What to do:
The reply should be one number: how many lines of the data below contain "succinyldihydrolipoyllysine".

Task material:
# Lipoic acid metabolism - Bacillus sp. WP8
KEGG pathway bacw00785
Organism: Bacillus sp. WP8 (Prokaryotes > Bacteria > Bacilli > Bacillus)
Class: Metabolism > Metabolism of cofactors and vitamins

Pyruvate oxidation, pyruvate => acetyl-CoA (module M00307, complete in this genome)
1. Pyruvate + Thiamin diphosphate => 2-(alpha-Hydroxyethyl)thiamine diphosphate. Pyruvate + Thiamin diphosphate <=> 2-(alpha-Hydroxyethyl)thiamine diphosphate + CO2 (R00014, EC 1.2.4.1). Catalysed by pyruvate dehydrogenase E1 component subunit alpha: QR42_06920; pyruvate dehydrogenase E1 component subunit beta: QR42_06925.
2. 2-(alpha-Hydroxyethyl)thiamine diphosphate + Enzyme N6-(lipoyl)lysine <=> [Dihydrolipoyllysine-residue acetyltransferase] S-acetyldihydrolipoyllysine + Thiamin diphosphate (R03270, EC 1.2.4.1). Catalysed by pyruvate dehydrogenase E1 component subunit alpha: QR42_06920; pyruvate dehydrogenase E1 component subunit beta: QR42_06925.
3. [Dihydrolipoyllysine-residue acetyltransferase] S-acetyldihydrolipoyllysine => Acetyl-CoA + Enzyme N6-(dihydrolipoyl)lysine. Acetyl-CoA + Enzyme N6-(dihydrolipoyl)lysine <=> CoA + [Dihydrolipoyllysine-residue acetyltransferase] S-acetyldihydrolipoyllysine (R02569, EC 2.3.1.12). Catalysed by pyruvate dehydrogenase E2 component (dihydrolipoyllysine-residue acetyltransferase): QR42_02680, QR42_06080, QR42_06930.
* Alternative to steps 1-3: Pyruvate => Acetyl-CoA. Pyruvate + CoA + NAD+ <=> Acetyl-CoA + CO2 + NADH + H+ (R00209, EC 1.2.1.104). Catalysed by pyruvate dehydrogenase E1 component subunit alpha: QR42_06920; pyruvate dehydrogenase E1 component subunit beta: QR42_06925; dihydrolipoyl dehydrogenase: acoL (QR42_02685), QR42_05890, QR42_06085, QR42_06935, QR42_10845; pyruvate dehydrogenase E2 component (dihydrolipoyllysine-residue acetyltransferase): QR42_02680, QR42_06080, QR42_06930.
4. Enzyme N6-(dihydrolipoyl)lysine <=> Enzyme N6-(lipoyl)lysine. Enzyme N6-(dihydrolipoyl)lysine + NAD+ <=> Enzyme N6-(lipoyl)lysine + NADH + H+ (R07618, EC 1.8.1.4). Catalysed by dihydrolipoyl dehydrogenase: acoL, QR42_05890, QR42_06085, QR42_06935, QR42_10845.

Glycine cleavage system (module M00621, complete in this genome)
1. Glycine + Lipoylprotein <=> [Protein]-S8-aminomethyldihydrolipoyllysine + CO2 (R03425, EC 1.4.4.2). Catalysed by glycine cleavage system P protein (glycine dehydrogenase) subunit 1: QR42_11060; glycine cleavage system P protein (glycine dehydrogenase) subunit 2: QR42_11055.
2. [Protein]-S8-aminomethyldihydrolipoyllysine + Tetrahydrofolate <=> Dihydrolipoylprotein + 5,10-Methylenetetrahydrofolate + Ammonia (R04125, EC 2.1.2.10). Catalysed by glycine cleavage system T protein (aminomethyltransferase): QR42_11065.
3. Dihydrolipoylprotein <=> Lipoylprotein. Dihydrolipoylprotein + NAD+ <=> Lipoylprotein + NADH + H+ (R03815, EC 1.8.1.4). Catalysed by dihydrolipoyl dehydrogenase: acoL, QR42_05890, QR42_06085, QR42_06935, QR42_10845.
4. From the substrate of step 2: Glycine + Tetrahydrofolate => Ammonia + 5,10-Methylenetetrahydrofolate. Glycine + Tetrahydrofolate + NAD+ <=> 5,10-Methylenetetrahydrofolate + Ammonia + CO2 + NADH + H+ (R01221, EC 1.4.1.27). Catalysed by glycine cleavage system P protein (glycine dehydrogenase) subunit 1: QR42_11060; glycine cleavage system P protein (glycine dehydrogenase) subunit 2: QR42_11055; dihydrolipoyl dehydrogenase: acoL, QR42_05890, QR42_06085, QR42_06935, QR42_10845; glycine cleavage system T protein (aminomethyltransferase): QR42_11065; glycine cleavage system H protein: QR42_14880.

Lipoic acid biosynthesis, animals and bacteria, octanoyl-ACP => dihydrolipoyl-H => dihydrolipoyl-E2 (module M00883, complete in this genome)
1. Octanoyl-[acp] => [Glycine cleavage system H]-N6-octanoyl-L-lysine. Octanoyl-[acp] + Glycine cleavage system H <=> [Glycine cleavage system H]-N6-octanoyl-L-lysine + Acyl-carrier protein (R12428, EC 2.3.1.181). Catalysed by lipoyl(octanoyl) transferase: QR42_11045.
2. [Glycine cleavage system H]-N6-octanoyl-L-lysine => Dihydrolipoylprotein. [Glycine cleavage system H]-N6-octanoyl-L-lysine + [Fe-S] cluster scaffold protein carrying a [4Fe-4S]2+ cluster + 2 S-Adenosyl-L-methionine + 2 Reduced [2Fe-2S] ferredoxin + 8 H+ <=> Dihydrolipoylprotein + [Fe-S] cluster scaffold protein + 2 Hydrogen sulfide + 4 Fe2+ + 2 L-Methionine + 2 5'-Deoxyadenosine + 2 Oxidized [2Fe-2S] ferredoxin (R12424, EC 2.8.1.8). Catalysed by lipoyl synthase: QR42_14665.
3. Dihydrolipoylprotein => Enzyme N6-(dihydrolipoyl)lysine. Dihydrolipoylprotein + Lipoyl-carrier protein E2 <=> Glycine cleavage system H + Enzyme N6-(dihydrolipoyl)lysine (R12432, EC 2.3.1.204). Catalysed by lipoyl-[GcvH]:protein N-lipoyltransferase: QR42_17075.

Further reactions
* [Lipoyl-carrier protein E2]-N6-octanoyl-L-lysine => Enzyme N6-(dihydrolipoyl)lysine. [Lipoyl-carrier protein E2]-N6-octanoyl-L-lysine + [Fe-S] cluster scaffold protein carrying a [4Fe-4S]2+ cluster + 2 S-Adenosyl-L-methionine + 2 Reduced [2Fe-2S] ferredoxin + 8 H+ <=> Enzyme N6-(dihydrolipoyl)lysine + [Fe-S] cluster scaffold protein + 2 Hydrogen sulfide + 4 Fe2+ + 2 L-Methionine + 2 5'-Deoxyadenosine + 2 Oxidized [2Fe-2S] ferredoxin (R12423, EC 2.8.1.8). Catalysed by lipoyl synthase: QR42_14665.
* Links Enzyme N6-(dihydrolipoyl)lysine + 2-Methylpropanoyl-CoA and [Dihydrolipoyllysine-residue (2-methylpropanoyl)transferase] S-(2-methylpropanoyl)dihydrolipoyllysine. 2-Methylpropanoyl-CoA + Enzyme N6-(dihydrolipoyl)lysine <=> CoA + [Dihydrolipoyllysine-residue (2-methylpropanoyl)transferase] S-(2-methylpropanoyl)dihydrolipoyllysine (R02662, EC 2.3.1.168). Catalysed by 2-oxoisovalerate dehydrogenase E2 component (dihydrolipoyl transacylase): QR42_10830.
* Links Enzyme N6-(dihydrolipoyl)lysine + (S)-2-Methylbutanoyl-CoA and [Dihydrolipoyllysine-residue (2-methylpropanoyl)transferase] S-(2-methylbutanoyl)dihydrolipoyllysine. (S)-2-Methylbutanoyl-CoA + Enzyme N6-(dihydrolipoyl)lysine <=> CoA + [Dihydrolipoyllysine-residue (2-methylpropanoyl)transferase] S-(2-methylbutanoyl)dihydrolipoyllysine (R03174, EC 2.3.1.168). Catalysed by 2-oxoisovalerate dehydrogenase E2 component (dihydrolipoyl transacylase): QR42_10830.
* Links Enzyme N6-(dihydrolipoyl)lysine + 3-Methylbutanoyl-CoA and [Dihydrolipoyllysine-residue (2-methylpropanoyl)transferase] S-(3-methylbutanoyl)dihydrolipoyllysine. 3-Methylbutanoyl-CoA + Enzyme N6-(dihydrolipoyl)lysine <=> CoA + [Dihydrolipoyllysine-residue (2-methylpropanoyl)transferase] S-(3-methylbutanoyl)dihydrolipoyllysine (R04097, EC 2.3.1.168). Catalysed by 2-oxoisovalerate dehydrogenase E2 component (dihydrolipoyl transacylase): QR42_10830.
* 2-Oxoglutarate + Thiamin diphosphate => 3-Carboxy-1-hydroxypropyl-ThPP. 2-Oxoglutarate + Thiamin diphosphate <=> 3-Carboxy-1-hydroxypropyl-ThPP + CO2 (R00621, EC 1.2.4.2). Catalysed by 2-oxoglutarate dehydrogenase E1 component: QR42_09475.
* 3-Carboxy-1-hydroxypropyl-ThPP + Enzyme N6-(lipoyl)lysine <=> [Dihydrolipoyllysine-residue succinyltransferase] S-succinyldihydrolipoyllysine + Thiamin diphosphate (R03316, EC 1.2.4.2). Catalysed by 2-oxoglutarate dehydrogenase E1 component: QR42_09475.
* Links Thiamin diphosphate + 3-Methyl-2-oxobutanoic acid and 2-Methyl-1-hydroxypropyl-ThPP. 3-Methyl-2-oxobutanoic acid + Thiamin diphosphate <=> 2-Methyl-1-hydroxypropyl-ThPP + CO2 (R07599, EC 1.2.4.4). Catalysed by 2-oxoisovalerate dehydrogenase E1 component subunit alpha: QR42_10840; 2-oxoisovalerate dehydrogenase E1 component subunit beta: QR42_10835.
* Links 2-Methyl-1-hydroxypropyl-ThPP + Enzyme N6-(lipoyl)lysine and Thiamin diphosphate + [Dihydrolipoyllysine-residue (2-methylpropanoyl)transferase] S-(2-methylpropanoyl)dihydrolipoyllysine. 2-Methyl-1-hydroxypropyl-ThPP + Enzyme N6-(lipoyl)lysine <=> [Dihydrolipoyllysine-residue (2-methylpropanoyl)transferase] S-(2-methylpropanoyl)dihydrolipoyllysine + Thiamin diphosphate (R07600, EC 1.2.4.4). Catalysed by 2-oxoisovalerate dehydrogenase E1 component subunit alpha: QR42_10840; 2-oxoisovalerate dehydrogenase E1 component subunit beta: QR42_10835.
* Links Thiamin diphosphate + 4-Methyl-2-oxopentanoate and 3-Methyl-1-hydroxybutyl-ThPP. 4-Methyl-2-oxopentanoate + Thiamin diphosphate <=> 3-Methyl-1-hydroxybutyl-ThPP + CO2 (R07601, EC 1.2.4.4). Catalysed by 2-oxoisovalerate dehydrogenase E1 component subunit alpha: QR42_10840; 2-oxoisovalerate dehydrogenase E1 component subunit beta: QR42_10835.
* Links 3-Methyl-1-hydroxybutyl-ThPP + Enzyme N6-(lipoyl)lysine and Thiamin diphosphate + [Dihydrolipoyllysine-residue (2-methylpropanoyl)transferase] S-(3-methylbutanoyl)dihydrolipoyllysine. 3-Methyl-1-hydroxybutyl-ThPP + Enzyme N6-(lipoyl)lysine <=> [Dihydrolipoyllysine-residue (2-methylpropanoyl)transferase] S-(3-methylbutanoyl)dihydrolipoyllysine + Thiamin diphosphate (R07602, EC 1.2.4.4). Catalysed by 2-oxoisovalerate dehydrogenase E1 component subunit alpha: QR42_10840; 2-oxoisovalerate dehydrogenase E1 component subunit beta: QR42_10835.
* Links Thiamin diphosphate + (S)-3-Methyl-2-oxopentanoic acid and 2-Methyl-1-hydroxybutyl-ThPP. (S)-3-Methyl-2-oxopentanoic acid + Thiamin diphosphate <=> 2-Methyl-1-hydroxybutyl-ThPP + CO2 (R07603, EC 1.2.4.4). Catalysed by 2-oxoisovalerate dehydrogenase E1 component subunit alpha: QR42_10840; 2-oxoisovalerate dehydrogenase E1 component subunit beta: QR42_10835.
* Links 2-Methyl-1-hydroxybutyl-ThPP + Enzyme N6-(lipoyl)lysine and Thiamin diphosphate + [Dihydrolipoyllysine-residue (2-methylpropanoyl)transferase] S-(2-methylbutanoyl)dihydrolipoyllysine. 2-Methyl-1-hydroxybutyl-ThPP + Enzyme N6-(lipoyl)lysine <=> [Dihydrolipoyllysine-residue (2-methylpropanoyl)transferase] S-(2-methylbutanoyl)dihydrolipoyllysine + Thiamin diphosphate (R07604, EC 1.2.4.4). Catalysed by 2-oxoisovalerate dehydrogenase E1 component subunit alpha: QR42_10840; 2-oxoisovalerate dehydrogenase E1 component subunit beta: QR42_10835.
* [Dihydrolipoyllysine-residue succinyltransferase] S-glutaryldihydrolipoyllysine => Enzyme N6-(dihydrolipoyl)lysine + Glutaryl-CoA. Glutaryl-CoA + Enzyme N6-(dihydrolipoyl)lysine <=> CoA + [Dihydrolipoyllysine-residue succinyltransferase] S-glutaryldihydrolipoyllysine (R02571, EC 2.3.1.61). Catalysed by 2-oxoglutarate dehydrogenase E2 component (dihydrolipoamide succinyltransferase): QR42_09470.
* [Dihydrolipoyllysine-residue succinyltransferase] S-succinyldihydrolipoyllysine => Succinyl-CoA + Enzyme N6-(dihydrolipoyl)lysine. Succinyl-CoA + Enzyme N6-(dihydrolipoyl)lysine <=> CoA + [Dihydrolipoyllysine-residue succinyltransferase] S-succinyldihydrolipoyllysine (R02570, EC 2.3.1.61). Catalysed by 2-oxoglutarate dehydrogenase E2 component (dihydrolipoamide succinyltransferase): QR42_09470.
* (R)-Lipoate => Lipoyl-AMP. ATP + (R)-Lipoate <=> Diphosphate + Lipoyl-AMP (R07770, EC 6.3.1.20). Catalysed by lipoate---protein ligase: QR42_05035.
* Octanoic acid => [Lipoyl-carrier protein E2]-N6-octanoyl-L-lysine. ATP + Octanoic acid + Lipoyl-carrier protein E2 <=> [Lipoyl-carrier protein E2]-N6-octanoyl-L-lysine + AMP + Diphosphate (R12429, EC 6.3.1.20). Catalysed by lipoate---protein ligase: QR42_05035.
* (R)-Lipoate => Lipoylprotein. ATP + (R)-Lipoate + Glycine cleavage system H <=> Lipoylprotein + AMP + Diphosphate (R12433, EC 6.3.1.20). Catalysed by lipoate---protein ligase: QR42_05035.
* Dihydrolipoate => Dihydrolipoyl-AMP. ATP + Dihydrolipoate <=> Dihydrolipoyl-AMP + Diphosphate (R12434). Catalysed by lipoate---protein ligase: QR42_05035.
* (R)-Lipoate => Enzyme N6-(lipoyl)lysine. ATP + (R)-Lipoate + Lipoyl-carrier protein E2 <=> Enzyme N6-(lipoyl)lysine + AMP + Diphosphate (R12449, EC 6.3.1.20). Catalysed by lipoate---protein ligase: QR42_05035.

Modules complete in this genome
* Glycine cleavage system (M00621)
* Pyruvate oxidation, pyruvate => acetyl-CoA (M00307)
* Lipoic acid biosynthesis, animals and bacteria, octanoyl-ACP => dihydrolipoyl-H => dihydrolipoyl-E2 (M00883)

Output:
2